Which of the Following Builds New Strands of DNA, A Replication
Which of the following builds new strands of DNA, is it replication, amplification, or PCR process? DNA replication is always involved in building new strands of DNA. The process of replicating the DNA is complex, involving multiple sets of protein and enzymes that collectively create nucleotide in a specified order. Here is what you need to know about DNA replication.
The replication process of a DNA
In a DNA replication, there is a cell division process. During the process that involves a series of protein and enzymes which create nucleotide, the signal sent by the molecules create a DNA replication and synthesize two new strands of DNA as a template or a mold. Each mold will create two identical DNA molecules that consist of one new strand and the mold. The process of DNA replication is considered as a semi-conservative. There are seven steps of DNA replication.
DNA replication started from a specific location or called as the replication source that has specified order. The protein called DNA initiator will recognize the order. They will bond the DNA molecules on the source, so the source will loose and able to assemble other important protein and enzymes for DNA replication. An enzyme named helicase will be added into the source for the unwinding process of a single helix.
The helicase will release the hydrogen bond between base pair according to the energy. This point is also called the replication fork. After the helix is opened, a protein called SSB will bond the open area and prevent them to stick back. The start of the replication process and the replication fork will be continued in an opposite direction.
In a new synthesis, the complementary DNA strand uses the template strand that has been brought by the enzyme called DNA polymerase. Aside from replication, they also play an important part in recombining and repairing the DNA.
But, the polymerase DNA can’t start the DNA synthesis independently. It needs three hydroxide clusters to start adding complementary nucleotides. The clusters are provided by an enzyme called DNA primase, which is a type of dependent-RNA polymerase DNA. Which of the following builds new strands of DNA, the process synthesizes a short range of RNA to an available DNA strand. This short segment is called the primer, which consists of nine to twelve nucleotides. This will give the DNA polymerase a platform to start copying a strand of DNA. After the primer is created into two strands, the DNA polymerase can extend the primer to make a new strand of DNA.
A DNA opening could cause supercoiling, which is an unusual spiral shape, in the next replication fork. If supercoiling occurred, the DNA will be opened by a special enzyme called topoisomerase that binds to the front part of the DNA replication fork. This will create a cutting to the DNA in order to prevent and relieve the effect of supercoiling.

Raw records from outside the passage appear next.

Genes (3487):
GUSB, PCK2, PCK1, KLK3, ALB, MGAM, INS, AFP, SPX, CAT, MDH1, MDH2, APOLD1, PLAT, ALPG, HAO2, ALPL, HAO1, ALPP, AMACR, CD4, GLUL, DNAH8, SOD2, SKAP2,
DECR1, F2, PPP3R1, SP6, GLDC, ACP3, GOT1, ERBB2, GOT2, CD68, NDUFB8, KRT7, CD34, FN1, AGPS, VIM, SMUG1, MYB, GFAP, LSM4, PGR, PCNA, BOLL, ENO2, GGT1,
ESR1, TGFB1, MMP9, ACE, EGFR, TNF, PAPSS1, GCG, IL1B, PYGL, PYGM, FTH1, PYGB, FTL, GSR, SST, GLB1, TARS1, TRIM37, NOTCH1, ICAM1, TP53, PIF1, IDH2, SYP,
TG, MBP, UGP2, TF, PKM, CALCA, APOE, F8, IRF6, RICTOR, PPAN, ME1, APP, MMP2, CD79A, LOX, G6PD, EDA, TSPO, CHGA, FBP1, LARS1, ATP12A, ATP4A, HBA2,
CBS, LYZ, ACRV1, HFE, ZNF135, NES, PRODH, AQP4, AIF1, SP9, KRT5, IL6, PFKM, MANBA, KLK15, MMP12, KRT19, TH, HBA1, AXIN2, IVD, GSTA4, LRP5, IGF1, GSTA3,
SRMS, GSTA2, GGT2P, GSTA1, PPY, PDPN, NPY, MOG, GAPDH, NCKAP1, FUS, TMPRSS2, CRP, ATN1, MNX1, PPA1, GJB6, KRAS, HK1, TERF1, DNTT, PTH, ITGA2, NCAM1, CSN1S1,
PKLR, VCAM1, CALM1, CCL2, NRAS, GPC3, CALM3, CALM2, FGF2, PPP1R17, MAP9, LAP3, ITM2B, PAOX, CS, TAC1, CASP3, ME2, HPGDS, TIMP1, LRBA, STK10, TNC, KRT20, CD44,
RBFOX3, MPO, REN, TTR, ASNS, IFNB1, CCM2, HRAS, ME3, TXN, ALK, POMC, ACHE, ACO1, NSA2, RNASEH2A, NAA15, F3, ETFA, HLA-B, ALG11, MATK, GAST, ATP11A, G6PC1,
PGRMC1, EFS, CD6, OCLN, CST7, DNAJC22, NPS, VWF, IDH1, PRRC2A, DCXR, ENTPD4, DCX, EMG1, EPGN, RDH11, PGP, DCN, IL2, BCHE, MRS2, ITGAM, GPR152, CYP2B6, PSEN1,
SPINK1, PRSS1, GSTP1, CLDN5, MMD, VEGFA, NLRX1, ACSL1, RBBP9, CP, CXCL10, HMOX1, PTPRM, CDH1, PTGDS, ALDH18A1, COL18A1, EDN1, CX3CR1, CXCL12, FOS, DBH, HSPA4, SLC25A1, NGF,
LGALS3, PPARGC1B, MMP7, MTR, GPI, KNG1, MVB12A, CDKN2A, BBOX1, PTPRC, UGDH, KDELR1, SPEG, KRT8, LEP, DET1, AR, CD163, TFRC, IGSF9, AQP1, ABCB1, MMP1, CCL3, NDUFAB1,
CASD1, TJP1, TAP1, SCP2, PGK1, VIP, PTGS2, GAL, SLC25A16, PLG, HMGA1, DPP4, CXCR3, CTSB, ARPP21, PTGDR, MIB1, PRR9, PROM1, ADH1A, AOX1, GDNF, LAX1, EDNRA, COCH,
BDNF, FLNA, SEC24B, ITGA4, CXCL2, SLC6A12, SLK, KLHL27, SLC6A16, NT5E, GPX5, GPX4, PLD3, THY1, GPX1, AGXT, SERPINC1, HAMP, ACO2, SLC6A13, MUC5B, GGPS1, NPEPPS, CXCL9, PGD,
FNTA, ADH5, SS18L1, MB, S100A9, SFTPD, CTSC, NADK, MACF1, AKT1, BFSP2, SELP, LGMN, SLC2A1, PRF1, SLC6A9, CILK1, INF2, IL1A, HGS, YME1L1, COMT, MEOX2, NOS3, B2M,
LSR, DDB1, SLC6A5, DMBX1, MED25, PLVAP, BLOC1S6, FOXL2, CTSD, TLR4, DSC1, EML4, PRR7, CCR2, TIMP2, SPP1, FASLG, BAX, SFTPB, OLIG2, CTSA, AMT, CCN2, CDIPT, MGAT4C,
IL10, NTS, HPR, CST3, FGF7, B3GAT1, GFER, PER1, NLRP2, FH, NKX2-1, SCGB1A1, MKI67, KCNK6, TUBB, CD86, MTHFD1L, KRIT1, PDGFB, PSAT1, FLT1, GPT2, PSORS1C2, IFNA1, GBA1,
SLC6A18, GNRH1, EEF1A1, ZBTB25, LTF, TGM1, CUTC, MPIG6B, PDSS1, ASL, ACTB, ACTG1, AMD1, SERPINA4, PPP1R12A, FGF1, FBL, JUN, SLC12A3, KIR2DL3, DGAT2L6, PRTN3, GLUD1, FBLL1, SHMT2,
HSPD1, LGALS1, TP63, CD82, GLRX, TMSB15A, LGALS4, PSMB4, CELA3B, HBE1, TYR, HAS1, FLNC, NF1, GZMB, SLC40A1, CARD17P, ARAF, SLC25A3, NID1, PRNP, SLC6A17, CHRM3, GLA, CPQ,
SLC49A4, SELE, TEF, PIK3C2A, ACAT1, CCL4, LDLR, PEG10, GJA1, VCAN, TPI1, OPRPN, GRP, EEF1A1P6, OR10K1, BBX, EFNA5, CELA1, LPCAT3, GML, INA, SFTPC, BRD1, FDFT1, ACAT2,
SPTBN1, CALB2, F9, S100B, WDR53, CCR5, GLUD2, ODC1, SRY, PLA2G1B, POR, MAPT, NLRC4, MLST8, IGFBP3, GNL1, PPCS, TAT, EXPH5, SUCLG2, GCM2, CXCL1, PNMA2, CTRC, DSG1,
RNASE3, ACAN, SPARC, SLC6A20, FDPS, CSF2, UBA52, OR4F29, CCK, MMP3, PLAU, IL2RA, MRM1, BLVRA, LAMB2, CX3CL1, CLU, POLI, UXS1, KRT14, MUC1, AGO1, MAP2, AOC3, PIGY,
TCERG1, MRC1, TFAP2A, ALLC, PI3, RPS16, TUBA1C, FSCN1, FBLN2, MTSS1, ORM2, MMP14, KIR2DL1, NBPF10, TXLNG, MON1A, ABRA, ACAA1, WNT10A, TLR2, NOC2L, SIX2, GLYCTK, ADGRV1, RB1,
HOPX, PPIG, WDFY2, MAFF, FOXP3, DSG3, ENTPD5, DHPS, PRL, GCK, IVL, CPN1, EWSR1, KRT18, TECR, SLC5A4, MLANA, WT1, HP, CWC15, GCFC2, THBD, ISYNA1, SHMT1, CIRBP,
PNP, DGAT1, TUB, NBPF8, SERPINA1, LBR, CCND1, MLX, PAH, ENGASE, ESAM, GSX1, MBD1, PRAMEF12, MED20, FES, ABCA3, BCR, OXSM, CYP1A1, CYP20A1, GREM2, TRPC4AP, HCCS, CALR,
MME, SOX9, DMRTA1, PTGS1, HLA-C, SETD2, SERPINB1, BTNL2, MAP4, PPARG, TMEM204, OPRK1, GPT, MKS1, MBTPS1, NPTXR, ZDHHC22, IL1R1, SLC6A14, PTOV1, DUSP11, KMT2A, SDF2, PTH1R, ARG2,
MET, SORD, CLDN1, MPI, TRH, ELN, ATP8A1, PDCD10, NDUFS7, ARPC2, BRCA1, ENO1, GSTM1, CLDN7, SCHIP1, CRY1, PER2, CYP4F22, OR10T2, MYD88, GH1, AFF2, ADA, SMOX, CAMP,
CAND2, ENTPD8, EXOC6B, HSP90AA1, SAG, EPCAM, TREH, RNASE1, SLC15A4, ACKR1, NGLY1, IGF2, ABCC3, PGAM2, PER3, SRM, BCKDHA, OPA3, LY75, CD38, GALP, TNFSF13B, FOLH1, RAB17, STPG1,
SELL, NME2, CYB5A, HMGCR, OTC, ELANE, ADH4, EXOC7, CAV1, WDR20, HHAT, APOB, LCK, CA2, ACSS2, PRKCSH, CXCL8, PROS1, SMAD4, MMP13, NPPA, SEBOX, OAT, TP53INP1, PIN1,
PPOX, PRAMEF20, CTNNB1, RPS19, DAND5, MRPS7, GANC, SECISBP2, PDGFRA, PGAM1, TAF9, CCNK, GPANK1, BMP2, NAA10, CYP2E1, LXN, CA6, PRLR, CD40, TBL3, FGFR2, IL4, BPGM, ESR2,
USF2, ANKRD11, TUBB1, CTU2, CASK, EXTL3, BCAN, PIGG, ESCO2, PFN2, SERPINE1, CD99, NCAN, CD5, XPR1, SETD1A, ENTPD1, ERG, ETV1, NOTUM, GAGE12F, HIF1A, CRYZ, SRC, ARG1,
PYCR1, HEXA, KRT10, UCHL3, ABCB4, LSS, PRB3, CADM1, HMGA2, PNLIP, MPV17, MDN1, LIM2, CASP8, IDE, PRB1, SDCBP, RGMB, TADA3, NLRC3, BIN2, TPO, SCN10A, H4C3, H4C2,
H4C1, H4C6, H4C5, H4C4, H4C12, H4C11, H4C9, H4C8, H4C15, H4C14, H4C13, TXNL4B, H4C16, IREB2, STING1, CFAP74, ERH, ATP5PO, NFXL1, CCL21, CSNK2B, PYY, FLG, CRYGD, NOS2,
INVS, TFR2, CINP, MN1, ENTPD3, HMX1, FBXL20, SMAD2, SLC26A2, DCD, UMPS, PDPR, TRIAP1, CA10, CA8, NOTCH3, TNFRSF1A, WFDC13, SLC6A15, MYLK, SLCO1B3, HMGB1, F5, CD19, MPG,
HLA-DRA, TFF3, MCM8, PRDX5, CD69, CCL5, MVK, BGN, PC, SPAG1, NPR1, TBP, CSTA, ZNF318, PLAUR, ZNF346, SEPTIN2, CCR7, VPS72, RNF6, HBB, SARNP, XPOT, MRPL11, ABCG2,
LYVE1, HLA-E, CA9, SSR1, HJV, SERPINF2, LIG3, TCHH, IFNA2, ANO1, SRI, GP5, SLC25A20, CXCR2, EIF5A, C5AR1, SLC6A7, KDR, UROD, HAND2, PTEN, COPS8, BRCA2, VCL, TOP1,
LALBA, CA4, TERF2, MTERF1, SLC5A7, PCSK7, IL1RN, SIX1, AURKAIP1, LATS1, XDH, PFN1, GOLPH3, PSORS1C1, ASPG, DICER1, DNM2, MAP4K5, COL4A1, MID2, GOT1L1, RBM27, RAB1A, PGF, ZFYVE1,
FLVCR2, ACAA2, OR3A2, SLC6A1, CD59, PROP1, KRT34, CDK5R1, SERPINB6, POC1A, MS4A2, CA3, OLAH, RUNX1T1, CA1, BACE1, TMEM190, WRNIP1, SLC6A6, LUM, CHAT, ADK, PRKAR1A, SLAMF9, LPL,
AASS, FASN, RHO, AVP, RPS3A, CSN2, EZH2, ALAD, BSG, SLC6A11, SELENOM, NOTCH4, MAB21L1, RHOA, NRP1, PRDM11, TSC2, NFX1, CAPN1, PHGDH, CR2, KIN, AMELY, PROX1, TMEM154,
TMEM216, AGER, LIPT1, TSKU, ENPEP, AP1M2, HSPB8, SLC45A2, HBD, DNA2, MMP8, NAAA, SMAD7, COASY, WIPF2, TUBA1A, POLR3B, DMD, OR10J5, PYM1, CFTR, PAX6, AP2B1, UGT1A9, MGP,
AKR7A2, MAT1A, F7, MYBPC1, PCLAF, UGT1A1, PRKN, LRP4, CLCN1, BGLAP, CSH2, INPP1, STAB2, ZFYVE19, AP2M1, PVR, SQLE, XPNPEP1, CTSL, SLC16A8, ASGR2, CDX2, FECH, SERPINB3, ABAT,
C3, ACP7, PDYN, STK16, PAX2, SERPINA2, CLDN3, CA5B, SMPD1, PTPRZ1, ITGAL, RNASE10, ASIC5, HTRA1, HAPLN2, MCOLN1, BCL2, SLC6A8, HEXD, BDH1, COL1A2, FABP3, PPP1R14A, ARHGDIA, CYCS,
ASGR1, UBAC1, NEGR1, DYNC1I2, MORF4, TPST1, GLRA2, ADM, EPHB4, NR3C1, H3-7, UGT1A7, CALD1, VEGFC, TYMS, DDX21, ATP13A3, TGFB2, NEDD8, ANXA3, SPSB1, IFNG, H3-3B, H3-3A, UGT1A10,
SCCPDH, ADH1B, UGT1A8, UGT1A5, EPHA4, IL17A, CD55, BTF3, KRT75, PIP, UGT1A4, ANGPT1, PANX1, CDSN, CD40LG, BDKRB2, MAEA, PGM1, SIAE, NDUFS4, RAG2, GSTM2, TRIM29, SEMA5A, NOG,
NME1-NME2, KLHL2, CSH1, FABP9, MBNL1, GLO1, IDS, C6orf15, RPP14, LIPC, TMEM51, LST1, LIPK, FLAD1, AHR, NACAD, GANAB, SLC7A4, PPT1, HLX, ODAD2, LIF, CYP2D7, CD80, EIF3M,
PRDX6, NETO2, MARK4, ABI3, ADCYAP1, PLD5, CCT5, SCARB1, CCL20, ACACB, STC2, GSDMA, CHRM5, EFNB2, UBE2C, KRT6A, FER, CXCL11, NDC1, FA2H, LCAT, SLC16A7, UST, IFI44L, AMELX,
SSR2, PFDN2, TACC3, AQP9, YJU2B, DAXX, CYP2D6, USP18, FSCN3, MKKS, NKIRAS1, SUN1, TLR3, GALM, ID1, RETNLB, ALDH6A1, GJB1, HPSE2, MMP15, CACNB4, AMN1, FRMD6, CXCL16, CCL19,
SNRK, TPT1, PHB2, ECD, SLCO1B1, BCL2L1, PAF1, MLN, ABCC1, FBLIM1, IMPACT, HEXB, MTOR, CASP9, TNFRSF12A, CAPNS1, RPL22, FSCN2, SLC6A19, TUBA3D, CLEC17A, RRM1, SEPTIN1, CLEC2A, ANGPT2,
IGLV3-9, IGLL5, HPGD, PPP6R1, PTGES, MAPK14, PMVK, HBG2, JMJD6, IFNL3, MUC2, PTHLH, IL13, TNFRSF11A, SNRPD1, PAX7, HLA-A, HAND1, LCN2, SERPINE2, SLC10A3, SAMHD1, FOXH1, GAGE12I, ANKRD22,
ENG, WAPL, POLR2A, CLDN22, PPBP, SCRT1, CSTL1, ZHX2, HMGB2, CPOX, SHC4, CNGB1, HES2, HSD3B1, SLC71A2, DDA1, COL3A1, HGF, TUBA3C, CYP2A6, REXO1L1P, IGHV3-30, IARS1, PTX4, OGDH,
ASPRV1, CMA1, F12, PIDD1, CYP7A1, PARP1, NYNRIN, ROS1, ASMT, CCL11, GJB2, MSMB, DAG1, SLC10A2, ARF4, CHL1, CD24, NAIP, ATP7A, TKT, ZNF830, RPIA, FCN3, PANX3, EIF3E,
TNPO2, DUSP12, C1orf174, SLC30A1, EMX1, BZW1, DUSP8, LINS1, FAU, TRMT1, DKKL1, NHS, FAR1, ESYT1, CAD, ASB2, SPOCK1, TRIM25, GLE1, EQTN, UBE2D4, DSG2, SARM1, UBE2E1, HVCN1,
UBE2T, AKIP1, HTATIP2, UBE2E3, DSC3, JUP, SUB1, MYOG, PFN4, ATP6V0A1, PAPSS2, PLS1, RBMS2, GAA, NIPAL4, MYOD1, PLAC8, TBCD, ATAD2, SLC30A5, UBE2G2, GAPDHS, MAPK6, UBE2L3, GSX2,
PKP2, ACACA, IDI1, UBE2I, EXT1, SPHK1, RNASET2, GMPR, ILF3, DSP, RIPK4, HSPE1, EIF4A2, TMEM11, COLQ, UNK, LEFTY1, KRT1, ABCC11, DBI, PPME1, TCF19, UBE2A, APLF, CCHCR1,
CDH2, IRX2-DT, PTBP1, FBP2, FAM107A, GSS, AKNA, MUSTN1, PITPNM1, FLG2, POLR3GL, EN1, NR1D1, RAPGEF5, ACSM3, EDIL3, LEFTY2, GIPC1, MAP2K4, ZNF335, FDXR, CGA, C1D, RPL32, HIP1,
SLN, SCN2A, CPM, PIGP, ROM1, POLE, USP9X, POLN, MIB2, PHLPP1, HRNR, CDH4, SDSL, AGL, DCTN2, RHOC, SAE1, CD36, TNP2, ALOX12B, BIN3, CYP26A1, ACOT13, SDHAF3, CLMP,
MAP3K5, TPK1, THUMPD1, NR1H3, SYPL1, CLPP, CTRL, NSUN2, LYST, PRPF40B, TTN, PLN, ENDOU, SEC13, XPC, H3C6, ZNF174, PKP1, DNAJB6, NPPB, HIVEP2, H3C3, H3C10, ELP4, GNA12,
ADGRE1, SCARB2, H3C1, RPL21, ELP1, MYEF2, WFDC5, ATG10, MARCHF7, RGS2, PRKCZ, ABO, GATA4, RPL9, SP3, SKAP1, RACK1, CBY1, SLC35B4, XYLB, HLA-DRB5, MYH6, ANXA6, RPL29, WFDC12,
PLEKHB1, ZKSCAN7, PELO, TIMM17A, RYR2, BBS2, DSC2, TNNT2, PLCH2, ELF2, ARF5, LOXL3, RPE, NSMCE2, UGT8, NME3, NME4, CYFIP1, SIGLEC10, CHST8, OPN1LW, OPN1MW2, RPL13, TAGAP, OPN1MW,
RYR1, ZNF675, FADS3, TNNI3, SIX3, SLC27A1, LOXL4, SDHAF2, IK, CHORDC1, ECM2, ZBTB17, MEF2C, PPP3R2, EEA1, SCD, TXK, LMNA, GRIK2, ABCC8, DES, INTU, ATP2A2, TCTA, DCK,
LORICRIN, SLC8A1, RPS7, TUBE1, GCDH, CD2, SLC2A5, PCBP4, RAB23, ACOT7, FMN1, CHMP2A, COPB1, TRIM46, ATP5MC2, BAZ2A, EIF5A2, ATP5MC1, CAV3, STAT3, COG8, TST, PNMA1, TPCN2, NALF2,
SIX6, CASQ2, NASP, UBE2N, SHROOM2, ARHGAP6, TMBIM6, UGGT1, TYRO3, CFAP410, MEF2A, AURKB, SHH, MYCN, FZR1, TMEM131, ATP5MC3, FKBP1A, YWHAB, TOM1, SEC23A, PHF1, XIRP2, MYL2, GFPT2,
NGFR, STC1, CTF1, CASQ1, OLR1, HSPA8, EPO, KCNA5, TOMM20, CAMKK2, SLC16A5, RAB28, KLK1, WWOX, KIF22, SCN5A, AMY1C, AMY1B, AMY1A, TGM2, KCNJ2, MIPEP, GLG1, MYLIP, TPM1,
SIX5, RHOV, UAP1, MUSK, ADRB1, KCNQ1, PRM1, KRT2, ADCY2, EGLN2, EMD, HCN4, BDH2, ELP2, FBXO32, TAS1R2, BMP4, KRT37, CCT2, KCNJ11, MYF5, ELK3, SRF, KAT6A, CD9,
PTP4A3, SIK1, MAP2K3, CR1, GJA5, TBX5, SLC16A6, ATAD3C, HDAC5, SLC35A2, LDB3, GJC1, SLC35E2B, EEF2, PRKACB, SIX4, CIAPIN1, NKX2-5, BAK1, SMR3B, TFAM, SDF4, LINC00207, MAPRE1, MEF2D,
CELA2A, MAN2A1, FDX1, RFK, ST7, DVL1, NAGK, SND1, ADRB2, TMSB4X, NUDC, AKR1D1, TUBGCP4, OGA, MYCL, CCL24, CPA2, KCNE1, JPH2, LIN9, LRRC38, ACTC1, SYNRG, NFAT5, ELOVL5,
ARHGEF16, MYF6, SOS1, TGFB3, CHMP4C, BCO1, CER1, PADI4, CREB3L2, IRS1, PIGB, HCN2, MYBPC3, KCNA4, OGT, RORA, MAB21L2, CYP4A22, COX5B, SUGP1, CFI, AGK, PCP4, SCAMP2, KCNMA1,
CA12, SOS2, NDUFA1, DNAJC15, TMPO, AIPL1, NUDT3, ARHGEF1, INSR, KCNH2, FBXO7, GALK1, RABAC1, HDAC4, MNT, KCNJ5, CASR, TRDN, SYNCRIP, MYOCD, AJAP1, FEN1, KCNJ12, CRYAB, CSRP3,
CDK9, HK2, ATIC, VARS1, GALE, NSL1, DNAJC6, LRPAP1, PHC2, HSP90B1, OSTM1, CEP104, KCNC1, VPS52, KCNJ8, RPS3, GLRX2, TBX18, LTB, DNAI1, CAMK2B, SCN3A, KHK, NFATC3, PIK3CA,
PLEK, RAC2, MTCH2, CAMK2G, TMPRSS15, PRSS12, ACTA1, ANXA5, AGTR1, CNTN2, PLAGL2, NFKBIA, GCNT4, CACNA1S, PGC, SNRPA1, SGCD, HDAC9, SMCP, ANKRD1, PPARA, GNAQ, ADD3, GDF6, FXYD1,
AHCY, ETF1, ISL1, PRKD1, MSTN, RPS6KB1, KLK6, TPM3, SERPINB8, SIRT1, GSK3B, LOXL1, FOXRED1, MYOM2, PTPA, BNIP3, ACRBP, CD58, ANGPTL7, COL1A1, PGM2, A4GALT, CCND2, NRG1, RAB10,
FEZF1, PARVA, ANXA11, MCAT, BCS1L, NPHS1, ANK2, KCNJ4, S100A1, UTRN, RCAN1, LACTB, FUT4, XIRP1, SI, EFNB1, APRT, CYP4A11, MYRF, QDPR, SOX2, OBSCN, AKAP13, TCF4, BAG1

Leading strand synthesis process
The DNA polymerase can add a new nucleotide to the upper end of a strand. Because of that, it can only synthesize DNA in a lower to the upper direction. But, the DNA strand will go in an opposite way, resulting in a continuous process on each DNA strand. This process is usually called the leading strand.
The next step is that DNA polymerase (DNA pol III), which is located near the upper end of a strand, will recognize the upper end of a primer RNA and adding new complementary nucleotide. When a replication fork has occurred, the new nucleotide will be added continuously resulting in a never-ending production of a new strand, which of the following builds new strands of DNA.
The synthesis lagging strand process
On the opposite strand, DNA will be synthesized in a separate way by producing a series of a small fragment from a new DNA with a bottom to top direction. This fragment is called Okazaki fragment that will join the entire replication process to create a continuous nucleotide chain. This entire strand is called the lagging strand since the DNA on the strand during this process is produced at a lower level.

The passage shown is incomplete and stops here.